= Beginning of Section =
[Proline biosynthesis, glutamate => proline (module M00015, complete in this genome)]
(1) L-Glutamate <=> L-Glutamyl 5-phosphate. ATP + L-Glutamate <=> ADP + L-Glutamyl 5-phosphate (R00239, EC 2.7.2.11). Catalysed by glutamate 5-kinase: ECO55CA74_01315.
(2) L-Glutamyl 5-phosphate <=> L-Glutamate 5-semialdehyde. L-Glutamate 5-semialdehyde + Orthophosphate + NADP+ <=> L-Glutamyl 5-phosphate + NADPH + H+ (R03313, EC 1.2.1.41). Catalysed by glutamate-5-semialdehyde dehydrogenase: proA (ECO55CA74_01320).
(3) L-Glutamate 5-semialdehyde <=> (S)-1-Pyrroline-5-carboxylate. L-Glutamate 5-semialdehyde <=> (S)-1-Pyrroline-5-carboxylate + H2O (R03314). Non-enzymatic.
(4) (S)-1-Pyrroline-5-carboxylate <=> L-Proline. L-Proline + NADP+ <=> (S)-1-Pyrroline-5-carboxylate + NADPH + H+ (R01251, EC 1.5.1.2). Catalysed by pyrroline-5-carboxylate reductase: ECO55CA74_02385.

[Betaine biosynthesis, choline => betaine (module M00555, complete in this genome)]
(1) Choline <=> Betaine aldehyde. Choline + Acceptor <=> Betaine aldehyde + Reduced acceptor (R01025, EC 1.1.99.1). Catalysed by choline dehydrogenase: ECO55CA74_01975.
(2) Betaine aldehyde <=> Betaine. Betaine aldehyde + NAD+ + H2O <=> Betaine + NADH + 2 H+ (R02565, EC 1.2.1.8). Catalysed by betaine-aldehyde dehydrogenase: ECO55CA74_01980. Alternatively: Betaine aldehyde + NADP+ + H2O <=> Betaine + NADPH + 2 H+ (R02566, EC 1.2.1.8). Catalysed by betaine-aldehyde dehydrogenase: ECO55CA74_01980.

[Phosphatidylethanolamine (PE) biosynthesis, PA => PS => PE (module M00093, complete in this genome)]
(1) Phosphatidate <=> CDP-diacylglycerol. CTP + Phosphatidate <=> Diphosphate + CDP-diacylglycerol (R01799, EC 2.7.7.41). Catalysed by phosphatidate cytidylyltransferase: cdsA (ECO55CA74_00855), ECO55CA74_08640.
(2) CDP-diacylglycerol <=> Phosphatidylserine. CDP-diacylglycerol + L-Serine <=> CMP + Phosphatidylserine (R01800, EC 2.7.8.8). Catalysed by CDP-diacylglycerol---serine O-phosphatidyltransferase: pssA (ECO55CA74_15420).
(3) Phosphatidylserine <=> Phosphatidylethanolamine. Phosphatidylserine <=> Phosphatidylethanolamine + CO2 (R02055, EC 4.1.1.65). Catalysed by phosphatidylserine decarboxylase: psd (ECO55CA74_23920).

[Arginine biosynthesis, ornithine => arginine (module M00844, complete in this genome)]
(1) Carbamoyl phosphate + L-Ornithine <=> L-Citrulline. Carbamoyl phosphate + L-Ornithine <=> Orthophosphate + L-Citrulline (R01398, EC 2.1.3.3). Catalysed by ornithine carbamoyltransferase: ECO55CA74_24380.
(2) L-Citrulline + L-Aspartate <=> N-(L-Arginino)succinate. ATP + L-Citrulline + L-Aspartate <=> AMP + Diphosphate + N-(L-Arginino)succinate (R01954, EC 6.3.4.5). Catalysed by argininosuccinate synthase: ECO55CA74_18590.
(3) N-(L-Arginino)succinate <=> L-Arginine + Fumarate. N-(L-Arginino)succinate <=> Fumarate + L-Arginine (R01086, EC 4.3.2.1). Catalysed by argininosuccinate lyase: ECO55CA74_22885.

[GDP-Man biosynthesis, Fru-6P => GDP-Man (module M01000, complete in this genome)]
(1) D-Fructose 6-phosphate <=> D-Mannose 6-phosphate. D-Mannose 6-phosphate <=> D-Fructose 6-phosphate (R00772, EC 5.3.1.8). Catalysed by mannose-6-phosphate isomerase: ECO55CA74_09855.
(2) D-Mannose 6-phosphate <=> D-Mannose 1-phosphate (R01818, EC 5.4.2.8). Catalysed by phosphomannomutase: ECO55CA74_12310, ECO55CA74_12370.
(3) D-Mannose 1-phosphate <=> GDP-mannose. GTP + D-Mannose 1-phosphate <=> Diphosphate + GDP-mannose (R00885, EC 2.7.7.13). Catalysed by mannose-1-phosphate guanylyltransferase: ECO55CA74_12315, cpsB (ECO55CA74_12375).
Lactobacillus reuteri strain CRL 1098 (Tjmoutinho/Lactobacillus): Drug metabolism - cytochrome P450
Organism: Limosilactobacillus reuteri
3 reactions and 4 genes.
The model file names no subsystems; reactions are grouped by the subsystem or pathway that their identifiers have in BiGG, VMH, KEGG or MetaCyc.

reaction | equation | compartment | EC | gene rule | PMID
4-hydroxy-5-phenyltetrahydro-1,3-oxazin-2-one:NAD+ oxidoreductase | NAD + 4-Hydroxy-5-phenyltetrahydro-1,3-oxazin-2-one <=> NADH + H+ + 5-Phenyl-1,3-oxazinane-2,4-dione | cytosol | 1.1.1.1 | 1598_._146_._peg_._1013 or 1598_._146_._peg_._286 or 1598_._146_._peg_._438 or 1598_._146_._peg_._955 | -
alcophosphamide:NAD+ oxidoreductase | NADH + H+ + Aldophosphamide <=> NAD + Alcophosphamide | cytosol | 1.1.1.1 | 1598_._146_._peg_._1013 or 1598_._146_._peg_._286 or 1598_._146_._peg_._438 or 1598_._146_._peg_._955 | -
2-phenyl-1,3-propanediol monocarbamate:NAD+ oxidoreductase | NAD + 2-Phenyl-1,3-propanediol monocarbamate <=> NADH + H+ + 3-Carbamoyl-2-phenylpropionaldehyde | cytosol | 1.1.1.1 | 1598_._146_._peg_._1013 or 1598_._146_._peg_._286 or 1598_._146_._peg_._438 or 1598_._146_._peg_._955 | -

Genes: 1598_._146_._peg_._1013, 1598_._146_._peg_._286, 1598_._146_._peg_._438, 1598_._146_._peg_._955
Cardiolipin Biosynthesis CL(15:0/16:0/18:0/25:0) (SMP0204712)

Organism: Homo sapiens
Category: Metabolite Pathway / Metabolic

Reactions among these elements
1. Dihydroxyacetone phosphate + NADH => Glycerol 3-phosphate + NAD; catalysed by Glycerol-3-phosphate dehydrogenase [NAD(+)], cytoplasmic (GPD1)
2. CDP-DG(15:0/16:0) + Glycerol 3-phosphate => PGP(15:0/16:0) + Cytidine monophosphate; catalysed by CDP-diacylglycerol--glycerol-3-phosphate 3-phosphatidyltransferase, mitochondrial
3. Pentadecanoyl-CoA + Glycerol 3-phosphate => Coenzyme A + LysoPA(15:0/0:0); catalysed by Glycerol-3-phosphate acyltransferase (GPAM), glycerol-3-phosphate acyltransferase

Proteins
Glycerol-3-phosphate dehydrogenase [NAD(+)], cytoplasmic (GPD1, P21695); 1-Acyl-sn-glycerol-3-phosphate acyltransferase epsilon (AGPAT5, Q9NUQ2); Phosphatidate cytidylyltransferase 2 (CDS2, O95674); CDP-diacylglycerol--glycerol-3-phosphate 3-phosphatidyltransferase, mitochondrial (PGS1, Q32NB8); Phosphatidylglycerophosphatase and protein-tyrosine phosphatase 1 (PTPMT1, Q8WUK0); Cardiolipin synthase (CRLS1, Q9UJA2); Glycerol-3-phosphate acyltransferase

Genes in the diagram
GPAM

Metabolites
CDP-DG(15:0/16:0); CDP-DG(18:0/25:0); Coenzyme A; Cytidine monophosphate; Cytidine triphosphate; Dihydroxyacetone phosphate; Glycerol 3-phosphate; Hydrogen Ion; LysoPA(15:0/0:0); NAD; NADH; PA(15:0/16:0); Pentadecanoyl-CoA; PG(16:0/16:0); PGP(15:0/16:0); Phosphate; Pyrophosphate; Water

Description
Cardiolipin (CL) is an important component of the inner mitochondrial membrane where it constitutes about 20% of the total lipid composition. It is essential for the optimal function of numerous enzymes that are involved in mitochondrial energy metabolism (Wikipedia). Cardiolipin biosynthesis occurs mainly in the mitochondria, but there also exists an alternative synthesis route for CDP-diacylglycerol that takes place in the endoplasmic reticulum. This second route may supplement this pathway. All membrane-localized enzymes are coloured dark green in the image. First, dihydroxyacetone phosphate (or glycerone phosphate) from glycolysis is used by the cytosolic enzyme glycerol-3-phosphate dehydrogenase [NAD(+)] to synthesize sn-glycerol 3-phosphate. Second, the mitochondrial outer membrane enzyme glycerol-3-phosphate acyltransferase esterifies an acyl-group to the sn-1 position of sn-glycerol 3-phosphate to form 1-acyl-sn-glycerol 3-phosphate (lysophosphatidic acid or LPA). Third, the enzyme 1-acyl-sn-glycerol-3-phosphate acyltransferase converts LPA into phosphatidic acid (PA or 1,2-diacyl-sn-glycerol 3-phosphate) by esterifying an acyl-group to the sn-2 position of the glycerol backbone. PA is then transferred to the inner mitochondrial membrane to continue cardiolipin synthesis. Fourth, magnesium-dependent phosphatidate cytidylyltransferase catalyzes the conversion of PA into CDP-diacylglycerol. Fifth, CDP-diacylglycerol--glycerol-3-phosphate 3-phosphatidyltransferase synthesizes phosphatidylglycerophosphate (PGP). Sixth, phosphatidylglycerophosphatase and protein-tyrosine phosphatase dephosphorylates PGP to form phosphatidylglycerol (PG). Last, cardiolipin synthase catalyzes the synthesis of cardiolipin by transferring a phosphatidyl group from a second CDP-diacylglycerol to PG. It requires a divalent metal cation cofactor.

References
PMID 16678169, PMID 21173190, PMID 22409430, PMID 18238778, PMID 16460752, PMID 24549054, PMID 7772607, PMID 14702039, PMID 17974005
= End of Section =
## EXERCISE DIRECTIONS:
Every line from the top of the material above through the line holding "(1) L-Glutamate <=>" should be reproduced word for word, and nothing beyond it.

## RESPONSE TO THIS EXERCISE:
[Proline biosynthesis, glutamate => proline (module M00015, complete in this genome)]
(1) L-Glutamate <=> L-Glutamyl 5-phosphate. ATP + L-Glutamate <=> ADP + L-Glutamyl 5-phosphate (R00239, EC 2.7.2.11). Catalysed by glutamate 5-kinase: ECO55CA74_01315.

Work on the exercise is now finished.